__Problem description__.
Check each line of the entries. Copy the ones that contain the string "Crotonoyl".
[Information supplied — start]
beta-Oxidation (module M00087, complete in this genome):
1. Palmitoyl-CoA => trans-Hexadec-2-enoyl-CoA. Palmitoyl-CoA + FAD <=> trans-Hexadec-2-enoyl-CoA + FADH2 (R01279, EC 1.3.8.7, 1.3.8.8). Catalysed by acyl-CoA dehydrogenase: CBP33_00355, CBP33_00610, CBP33_08150, CBP33_08920, CBP33_16250, CBP33_16645, CBP33_17975; long-chain-acyl-CoA dehydrogenase: CBP33_00110, CBP33_00690.
2. trans-Hexadec-2-enoyl-CoA <=> (S)-3-Hydroxyhexadecanoyl-CoA. (S)-3-Hydroxyhexadecanoyl-CoA <=> trans-Hexadec-2-enoyl-CoA + H2O (R04738, EC 4.2.1.17). Catalysed by enoyl-CoA hydratase: CBP33_03630.
3. (S)-3-Hydroxyhexadecanoyl-CoA <=> 3-Oxopalmitoyl-CoA. (S)-3-Hydroxyhexadecanoyl-CoA + NAD+ <=> 3-Oxopalmitoyl-CoA + NADH + H+ (R04737, EC 1.1.1.35). Catalysed by 3-hydroxyacyl-CoA dehydrogenase: CBP33_02710, CBP33_03210, CBP33_08755.
4. 3-Oxopalmitoyl-CoA <=> Tetradecanoyl-CoA + Acetyl-CoA. Tetradecanoyl-CoA + Acetyl-CoA <=> CoA + 3-Oxopalmitoyl-CoA (R03991, EC 2.3.1.16). Catalysed by acetyl-CoA acyltransferase: CBP33_08760, CBP33_00680, CBP33_02720.
5. Tetradecanoyl-CoA => trans-Tetradec-2-enoyl-CoA. Tetradecanoyl-CoA + FAD <=> trans-Tetradec-2-enoyl-CoA + FADH2 (R03990, EC 1.3.8.7, 1.3.8.8). Catalysed by acyl-CoA dehydrogenase: CBP33_00355, CBP33_00610, CBP33_08150, CBP33_08920, CBP33_16250, CBP33_16645, CBP33_17975; long-chain-acyl-CoA dehydrogenase: CBP33_00110, CBP33_00690.
6. trans-Tetradec-2-enoyl-CoA <=> (S)-3-Hydroxytetradecanoyl-CoA. (S)-3-Hydroxytetradecanoyl-CoA <=> trans-Tetradec-2-enoyl-CoA + H2O (R04740, EC 4.2.1.17). Catalysed by enoyl-CoA hydratase: CBP33_03630.
7. (S)-3-Hydroxytetradecanoyl-CoA <=> 3-Oxotetradecanoyl-CoA. (S)-3-Hydroxytetradecanoyl-CoA + NAD+ <=> 3-Oxotetradecanoyl-CoA + NADH (R04739, EC 1.1.1.35). Catalysed by 3-hydroxyacyl-CoA dehydrogenase: CBP33_02710, CBP33_03210, CBP33_08755.
8. 3-Oxotetradecanoyl-CoA <=> Lauroyl-CoA + Acetyl-CoA. Lauroyl-CoA + Acetyl-CoA <=> CoA + 3-Oxotetradecanoyl-CoA (R03858, EC 2.3.1.16). Catalysed by acetyl-CoA acyltransferase: CBP33_08760, CBP33_00680, CBP33_02720.
9. Lauroyl-CoA => 2-trans-Dodecenoyl-CoA. Lauroyl-CoA + FAD <=> 2-trans-Dodecenoyl-CoA + FADH2 (R03857, EC 1.3.8.7, 1.3.8.8). Catalysed by acyl-CoA dehydrogenase: CBP33_00355, CBP33_00610, CBP33_08150, CBP33_08920, CBP33_16250, CBP33_16645, CBP33_17975; long-chain-acyl-CoA dehydrogenase: CBP33_00110, CBP33_00690.
10. 2-trans-Dodecenoyl-CoA <=> (S)-3-Hydroxydodecanoyl-CoA. (S)-3-Hydroxydodecanoyl-CoA <=> 2-trans-Dodecenoyl-CoA + H2O (R04170, EC 4.2.1.17). Catalysed by enoyl-CoA hydratase: CBP33_03630.
11. (S)-3-Hydroxydodecanoyl-CoA <=> 3-Oxododecanoyl-CoA. (S)-3-Hydroxydodecanoyl-CoA + NAD+ <=> 3-Oxododecanoyl-CoA + NADH + H+ (R04741, EC 1.1.1.35). Catalysed by 3-hydroxyacyl-CoA dehydrogenase: CBP33_02710, CBP33_03210, CBP33_08755.
12. 3-Oxododecanoyl-CoA <=> Decanoyl-CoA + Acetyl-CoA. Decanoyl-CoA + Acetyl-CoA <=> CoA + 3-Oxododecanoyl-CoA (R04742, EC 2.3.1.16). Catalysed by acetyl-CoA acyltransferase: CBP33_08760, CBP33_00680, CBP33_02720.
13. Decanoyl-CoA => trans-Dec-2-enoyl-CoA. Decanoyl-CoA + FAD <=> trans-Dec-2-enoyl-CoA + FADH2 (R04754, EC 1.3.8.7, 1.3.8.8). Catalysed by acyl-CoA dehydrogenase: CBP33_00355, CBP33_00610, CBP33_08150, CBP33_08920, CBP33_16250, CBP33_16645, CBP33_17975; long-chain-acyl-CoA dehydrogenase: CBP33_00110, CBP33_00690.
14. trans-Dec-2-enoyl-CoA <=> (S)-Hydroxydecanoyl-CoA. (S)-Hydroxydecanoyl-CoA <=> trans-Dec-2-enoyl-CoA + H2O (R04744, EC 4.2.1.17). Catalysed by enoyl-CoA hydratase: CBP33_03630.
15. (S)-Hydroxydecanoyl-CoA <=> 3-Oxodecanoyl-CoA. (S)-Hydroxydecanoyl-CoA + NAD+ <=> 3-Oxodecanoyl-CoA + NADH + H+ (R04743, EC 1.1.1.35). Catalysed by 3-hydroxyacyl-CoA dehydrogenase: CBP33_02710, CBP33_03210, CBP33_08755.
16. 3-Oxodecanoyl-CoA <=> Octanoyl-CoA + Acetyl-CoA. Octanoyl-CoA + Acetyl-CoA <=> CoA + 3-Oxodecanoyl-CoA (R03778, EC 2.3.1.16). Catalysed by acetyl-CoA acyltransferase: CBP33_08760, CBP33_00680, CBP33_02720.
17. Octanoyl-CoA => trans-Oct-2-enoyl-CoA. Octanoyl-CoA + FAD <=> trans-Oct-2-enoyl-CoA + FADH2 (R03777, EC 1.3.8.7, 1.3.8.8). Catalysed by acyl-CoA dehydrogenase: CBP33_00355, CBP33_00610, CBP33_08150, CBP33_08920, CBP33_16250, CBP33_16645, CBP33_17975; long-chain-acyl-CoA dehydrogenase: CBP33_00110, CBP33_00690.
18. trans-Oct-2-enoyl-CoA <=> (S)-3-Hydroxyoctanoyl-CoA. (S)-3-Hydroxyoctanoyl-CoA <=> trans-Oct-2-enoyl-CoA + H2O (R04746, EC 4.2.1.17). Catalysed by enoyl-CoA hydratase: CBP33_03630.
19. (S)-3-Hydroxyoctanoyl-CoA <=> 3-Oxooctanoyl-CoA. (S)-3-Hydroxyoctanoyl-CoA + NAD+ <=> 3-Oxooctanoyl-CoA + NADH + H+ (R04745, EC 1.1.1.35). Catalysed by 3-hydroxyacyl-CoA dehydrogenase: CBP33_02710, CBP33_03210, CBP33_08755.
20. 3-Oxooctanoyl-CoA <=> Hexanoyl-CoA + Acetyl-CoA. Hexanoyl-CoA + Acetyl-CoA <=> CoA + 3-Oxooctanoyl-CoA (R04747, EC 2.3.1.16). Catalysed by acetyl-CoA acyltransferase: CBP33_08760, CBP33_00680, CBP33_02720.
21. Hexanoyl-CoA => trans-Hex-2-enoyl-CoA. Hexanoyl-CoA + FAD <=> trans-Hex-2-enoyl-CoA + FADH2 (R04751, EC 1.3.8.1, 1.3.8.7, 1.3.8.8). Catalysed by butyryl-CoA dehydrogenase: CBP33_15830; acyl-CoA dehydrogenase: CBP33_00355, CBP33_00610, CBP33_08150, CBP33_08920, CBP33_16250, CBP33_16645, CBP33_17975; long-chain-acyl-CoA dehydrogenase: CBP33_00110, CBP33_00690.
22. trans-Hex-2-enoyl-CoA <=> (S)-Hydroxyhexanoyl-CoA. (S)-Hydroxyhexanoyl-CoA <=> trans-Hex-2-enoyl-CoA + H2O (R04749, EC 4.2.1.17). Catalysed by enoyl-CoA hydratase: CBP33_03630.
23. (S)-Hydroxyhexanoyl-CoA <=> 3-Oxohexanoyl-CoA. (S)-Hydroxyhexanoyl-CoA + NAD+ <=> 3-Oxohexanoyl-CoA + NADH + H+ (R04748, EC 1.1.1.35). Catalysed by 3-hydroxyacyl-CoA dehydrogenase: CBP33_02710, CBP33_03210, CBP33_08755.
24. 3-Oxohexanoyl-CoA <=> Butanoyl-CoA + Acetyl-CoA. Acetyl-CoA + Butanoyl-CoA <=> CoA + 3-Oxohexanoyl-CoA (R01177, EC 2.3.1.16, 2.3.1.9). Catalysed by acetyl-CoA C-acetyltransferase: CBP33_00115, CBP33_00580, CBP33_08760, CBP33_09635, CBP33_10715, CBP33_15840; acetyl-CoA acyltransferase: CBP33_08760, CBP33_00680, CBP33_02720.
25. Butanoyl-CoA <=> Crotonoyl-CoA. Butanoyl-CoA + FAD <=> FADH2 + Crotonoyl-CoA (R01175, EC 1.3.8.1, 1.3.8.7). Catalysed by butyryl-CoA dehydrogenase: CBP33_15830; acyl-CoA dehydrogenase: CBP33_00355, CBP33_00610, CBP33_08150, CBP33_08920, CBP33_16250, CBP33_16645, CBP33_17975.
26. Crotonoyl-CoA <=> (S)-3-Hydroxybutanoyl-CoA. (S)-3-Hydroxybutanoyl-CoA <=> Crotonoyl-CoA + H2O (R03026, EC 4.2.1.17). Catalysed by enoyl-CoA hydratase: CBP33_03630.
27. (S)-3-Hydroxybutanoyl-CoA <=> Acetoacetyl-CoA. (S)-3-Hydroxybutanoyl-CoA + NAD+ <=> Acetoacetyl-CoA + NADH + H+ (R01975, EC 1.1.1.35). Catalysed by 3-hydroxyacyl-CoA dehydrogenase: CBP33_02710, CBP33_03210, CBP33_08755.
28. Acetoacetyl-CoA <=> Acetyl-CoA. 2 Acetyl-CoA <=> CoA + Acetoacetyl-CoA (R00238, EC 2.3.1.16, 2.3.1.9). Catalysed by acetyl-CoA C-acetyltransferase: CBP33_00115, CBP33_00580, CBP33_08760, CBP33_09635, CBP33_10715, CBP33_15840; acetyl-CoA acyltransferase: CBP33_08760, CBP33_00680, CBP33_02720.
Cardiolipin Biosynthesis CL(10:0/a-13:0/17:0/i-17:0) (SMP0179246, PW180938)

Organism: Homo sapiens
Category: Metabolic

Description
Cardiolipin (CL) is an important component of the inner mitochondrial membrane where it constitutes about 20% of the total lipid composition. It is essential for the optimal function of numerous enzymes that are involved in mitochondrial energy metabolism (Wikipedia). Cardiolipin biosynthesis occurs mainly in the mitochondria, but there also exists an alternative synthesis route for CDP-diacylglycerol that takes place in the endoplasmic reticulum. This second route may supplement this pathway. All membrane-localized enzymes are coloured dark green in the image. First, dihydroxyacetone phosphate (or glycerone phosphate) from glycolysis is used by the cytosolic enzyme glycerol-3-phosphate dehydrogenase [NAD(+)] to synthesize sn-glycerol 3-phosphate. Second, the mitochondrial outer membrane enzyme glycerol-3-phosphate acyltransferase esterifies an acyl-group to the sn-1 position of sn-glycerol 3-phosphate to form 1-acyl-sn-glycerol 3-phosphate (lysophosphatidic acid or LPA). Third, the enzyme 1-acyl-sn-glycerol-3-phosphate acyltransferase converts LPA into phosphatidic acid (PA or 1,2-diacyl-sn-glycerol 3-phosphate) by esterifying an acyl-group to the sn-2 position of the glycerol backbone. PA is then transferred to the inner mitochondrial membrane to continue cardiolipin synthesis. Fourth, magnesium-dependent phosphatidate cytidylyltransferase catalyzes the conversion of PA into CDP-diacylglycerol. Fifth, CDP-diacylglycerol--glycerol-3-phosphate 3-phosphatidyltransferase synthesizes phosphatidylglycerophosphate (PGP). Sixth, phosphatidylglycerophosphatase and protein-tyrosine phosphatase dephosphorylates PGP to form phosphatidylglycerol (PG). Last, cardiolipin synthase catalyzes the synthesis of cardiolipin by transferring a phosphatidyl group from a second CDP-diacylglycerol to PG. It requires a divalent metal cation cofactor.

References
PMID 16678169, PMID 21173190, PMID 22409430, PMID 16460752, PMID 24549054, PMID 7772607, PMID 14702039, PMID 17974005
[Information supplied — finish]
__Output below__.
25. Butanoyl-CoA <=> Crotonoyl-CoA. Butanoyl-CoA + FAD <=> FADH2 + Crotonoyl-CoA (R01175, EC 1.3.8.1, 1.3.8.7). Catalysed by butyryl-CoA dehydrogenase: CBP33_15830; acyl-CoA dehydrogenase: CBP33_00355, CBP33_00610, CBP33_08150, CBP33_08920, CBP33_16250, CBP33_16645, CBP33_17975.
26. Crotonoyl-CoA <=> (S)-3-Hydroxybutanoyl-CoA. (S)-3-Hydroxybutanoyl-CoA <=> Crotonoyl-CoA + H2O (R03026, EC 4.2.1.17). Catalysed by enoyl-CoA hydratase: CBP33_03630.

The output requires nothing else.